Conformational analysis and interpretation of ν(OH) bands in the IR spectrum of o-vinylphenol: a DFT study

Two-dimensional cyclic potential energy surface for internal rotation of vinyl and hydroxyl substituents in o-vinylphenol molecule was constructed by the B3LYP/6-311G(d) method.
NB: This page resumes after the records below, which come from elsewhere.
# RBM24

Organism: Homo sapiens
Source: miEAA, miRTarBase mature

microRNAs (7):
hsa-miR-1245b-5p hsa-miR-3142 hsa-miR-124-3p hsa-miR-148a-5p hsa-miR-3168 hsa-miR-1295b-3p hsa-miR-128-3p
Organism: Mus musculus
Source: Enrichr library KOMP2 Mouse Phenotypes 2022
Set type: genes associated with a phenotype
Resource: https://www.mousephenotype.org/

Genes (80):
Anxa1, Aplnr, Asb4, Atp2b1, Bpifa2, Btbd17, Calcb, Casc3, Caskin1, Ccdc198, Cd300e, Cdk9, Cdkn1a, Cgnl1, Chrnb2, Creb3, Crybb3, Cst9, Dpyd, Ecscr, Egfl8, Epha6, Gal3st1, Gas2l1, Gata2,
Gbgt1, Gdap1, Gipc3, Gja10, Gpr65, Gprc5b, Gpx1, Grin3a, Hectd2, Il20rb, Katna1, Katnip, Kcnj3, Kcnk18, Kiss1r, Klhl1, Lamp3, Lamtor1, Lrit3, Lrrc17, Meak7, Mfsd2a, Mmachc, Ms4a3, Nhlh2,
Nos3, Paqr8, Pcnp, Pdik1l, Pebp1, Peli3, Phf19, Plekha8, Prkab1, Ranbp2, Rbm22, Rgcc, Sacm1l, Sgpl1, Slc25a18, Slc6a14, Slitrk1, Spink2, Ssbp2, Tdrp, Tmem106b, Tmem174, Tmem74, Tst, Ube2j2,
Ulk3, Vti1a, Xk, Zc3h4, Zfhx2

Gene set: Abnormal Epididymis Morphology (MP:0002631)
Organism: Rattus norvegicus
Source: Gene Ontology annotations
Aspect: molecular function
Evidence codes: IBA biological aspect of ancestor; IDA direct assay; IEA electronic annotation; IMP mutant phenotype; ISO sequence orthology; ISS sequence or structural similarity

Genes annotated directly (21):
- Abca1 (ATP binding cassette subfamily A member 1): enables, IEA; ISO
- Bloc1s3 (biogenesis of lysosomal organelles complex-1, subunit 3): enables, ISO
- ENSRNOG00000064831: enables, IEA
- Pex13 (peroxisomal biogenesis factor 13): enables, ISS; IEA; ISO
- Pex14 (peroxisomal biogenesis factor 14): enables, ISS; IEA; ISO
- Sec61a1 (SEC61 translocon subunit alpha 1): enables, IBA
- Sec61a2 (SEC61 translocon subunit alpha 2): enables, IBA
- Sec61g (Sec61 translocon subunit gamma): enables, IEA; IBA; ISO
- Sec61gl2 (Sec61 translocon subunit gamma like 2): enables, IEA; IBA
- Sec61gl4 (SEC61 translocon subunit gamma like 4): enables, IEA; IBA
- Sec61gl5 (SEC61 translocon subunit gamma like 5): enables, IEA
- Timm17a (translocase of inner mitochondrial membrane 17A): contributes to, IBA | enables, IEA
- Timm17b (translocase of inner mitochondrial membrane 17b): contributes to, IBA
- Timm22 (translocase of inner mitochondrial membrane 22): enables, IBA
- Timm23 (translocase of inner mitochondrial membrane 23): enables, IEA; IBA; ISO
- Tmed10: enables, ISS; ISO
- Tomm20 (translocase of outer mitochondrial membrane 20): enables, IDA PMID:16511083; IEA; ISO
- Tomm22 (translocase of outer mitochondrial membrane 22): enables, IMP PMID:18687331
- Tomm40 (translocase of outer mitochondrial membrane 40): enables, IMP PMID:18687331; IEA; IBA
- Tomm40l (translocase of outer mitochondrial membrane 40 like): enables, IDA PMID:17437969; IEA; IBA
- Tomm70 (translocase of outer mitochondrial membrane 70): contributes to, IBA

GO term: transmembrane protein transporter activity
Enables the transfer of a protein from one side of a membrane to the other.
Identifier: GO:0008320
Synonyms: protein transmembrane transporter activity
Parent terms: is a macromolecule transmembrane transporter activity; is a protein transporter activity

It was shown that o-vinylphenol molecule exists in the gas phase as a mixture of seven rotamers denoted as A (A') B (B'), C (C') and D. The B3LYP/cc-pVTZ calculated percentage of the rotamers A and A' in which OH center dot center dot center dot pi intramolecular interaction occurs, is at most 24%. The height of barriers to interconversions between o-vinylphenol rotamers varies from 0.1 to 5.2 kcal mol(-1). According to B3LYP/cc-p VTZ calculations, the inclusion of solvent effect in the framework of the polarizable continuum model for a solution of o-vinylphenol in CCl4 leads to a decrease in theoretical values of nu(OH) frequencies by about 4-9 cm(-1) and to an increase in the percentage of the rotamers without intramolecular hydrogen bond by about 4.3% compared to the corresponding gas-phase values. The simulated IR spectral contours of nu(OH) bands are in good agreement with experimental ones.